Data extracted from a collection:
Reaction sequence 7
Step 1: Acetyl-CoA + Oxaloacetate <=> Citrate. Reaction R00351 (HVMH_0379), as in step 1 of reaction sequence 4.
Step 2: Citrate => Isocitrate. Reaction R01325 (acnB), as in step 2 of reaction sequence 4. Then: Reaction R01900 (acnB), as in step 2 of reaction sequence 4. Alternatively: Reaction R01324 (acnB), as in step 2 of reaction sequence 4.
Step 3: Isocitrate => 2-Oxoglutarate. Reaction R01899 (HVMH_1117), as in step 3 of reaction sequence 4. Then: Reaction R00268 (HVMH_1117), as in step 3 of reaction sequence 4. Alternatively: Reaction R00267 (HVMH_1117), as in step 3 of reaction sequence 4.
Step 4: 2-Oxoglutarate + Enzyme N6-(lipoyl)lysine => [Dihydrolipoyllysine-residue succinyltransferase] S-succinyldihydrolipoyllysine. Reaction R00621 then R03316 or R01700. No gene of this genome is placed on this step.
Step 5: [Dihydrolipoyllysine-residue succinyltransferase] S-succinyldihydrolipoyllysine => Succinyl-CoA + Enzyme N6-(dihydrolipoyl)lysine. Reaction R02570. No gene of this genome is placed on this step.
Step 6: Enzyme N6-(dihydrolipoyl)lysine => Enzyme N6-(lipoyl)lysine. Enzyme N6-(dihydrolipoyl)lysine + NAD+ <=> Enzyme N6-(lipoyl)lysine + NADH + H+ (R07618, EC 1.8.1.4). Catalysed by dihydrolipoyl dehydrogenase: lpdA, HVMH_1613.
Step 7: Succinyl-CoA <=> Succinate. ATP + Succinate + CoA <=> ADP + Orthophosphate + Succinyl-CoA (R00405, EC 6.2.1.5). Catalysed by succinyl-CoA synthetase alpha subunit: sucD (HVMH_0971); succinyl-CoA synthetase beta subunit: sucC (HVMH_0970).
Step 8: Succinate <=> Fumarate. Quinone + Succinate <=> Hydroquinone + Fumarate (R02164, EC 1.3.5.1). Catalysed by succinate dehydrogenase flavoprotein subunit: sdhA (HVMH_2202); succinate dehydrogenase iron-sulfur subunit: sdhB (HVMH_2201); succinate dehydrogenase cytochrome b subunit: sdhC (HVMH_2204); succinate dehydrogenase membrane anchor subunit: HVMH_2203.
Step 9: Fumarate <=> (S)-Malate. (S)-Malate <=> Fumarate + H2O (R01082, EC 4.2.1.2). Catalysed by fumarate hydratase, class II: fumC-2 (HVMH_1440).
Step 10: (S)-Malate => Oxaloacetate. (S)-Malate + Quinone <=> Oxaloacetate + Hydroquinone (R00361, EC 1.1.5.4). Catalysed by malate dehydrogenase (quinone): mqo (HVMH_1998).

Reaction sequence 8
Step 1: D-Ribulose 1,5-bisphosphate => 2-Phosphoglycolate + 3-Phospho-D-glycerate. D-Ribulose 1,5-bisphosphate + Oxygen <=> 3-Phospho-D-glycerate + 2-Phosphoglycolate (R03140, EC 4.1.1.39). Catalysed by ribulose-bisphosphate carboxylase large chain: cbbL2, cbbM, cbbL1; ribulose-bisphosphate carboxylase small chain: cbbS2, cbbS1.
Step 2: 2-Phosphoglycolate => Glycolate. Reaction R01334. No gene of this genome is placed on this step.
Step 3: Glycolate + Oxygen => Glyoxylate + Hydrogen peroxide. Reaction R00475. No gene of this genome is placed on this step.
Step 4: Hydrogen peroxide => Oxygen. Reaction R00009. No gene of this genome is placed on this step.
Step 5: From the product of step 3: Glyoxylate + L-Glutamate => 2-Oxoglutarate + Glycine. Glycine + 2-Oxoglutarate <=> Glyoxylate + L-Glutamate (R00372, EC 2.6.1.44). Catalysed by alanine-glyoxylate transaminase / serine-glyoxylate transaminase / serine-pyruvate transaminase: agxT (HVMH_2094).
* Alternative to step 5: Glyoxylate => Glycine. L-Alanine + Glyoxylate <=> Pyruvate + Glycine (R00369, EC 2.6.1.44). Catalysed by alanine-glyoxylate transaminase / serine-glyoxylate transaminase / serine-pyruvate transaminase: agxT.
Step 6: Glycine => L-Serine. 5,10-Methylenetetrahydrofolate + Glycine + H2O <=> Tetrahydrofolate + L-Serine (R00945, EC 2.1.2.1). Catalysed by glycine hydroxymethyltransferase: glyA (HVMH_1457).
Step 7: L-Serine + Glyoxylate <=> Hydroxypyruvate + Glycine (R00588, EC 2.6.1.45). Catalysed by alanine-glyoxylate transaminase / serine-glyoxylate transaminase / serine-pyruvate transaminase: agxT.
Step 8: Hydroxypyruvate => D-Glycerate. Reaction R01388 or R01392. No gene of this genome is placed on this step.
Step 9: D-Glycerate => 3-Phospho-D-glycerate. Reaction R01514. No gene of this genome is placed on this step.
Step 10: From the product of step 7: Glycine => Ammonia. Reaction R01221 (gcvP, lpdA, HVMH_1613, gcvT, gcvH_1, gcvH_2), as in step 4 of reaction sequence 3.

Work item
Could you write out, exactly as they stand, only the lines above that begin at the line with "Step 3: Glycolate" and stop after the line with "Step 4: Hydrogen"?

Result for this exercise
Step 3: Glycolate + Oxygen => Glyoxylate + Hydrogen peroxide. Reaction R00475. No gene of this genome is placed on this step.
Step 4: Hydrogen peroxide => Oxygen. Reaction R00009. No gene of this genome is placed on this step.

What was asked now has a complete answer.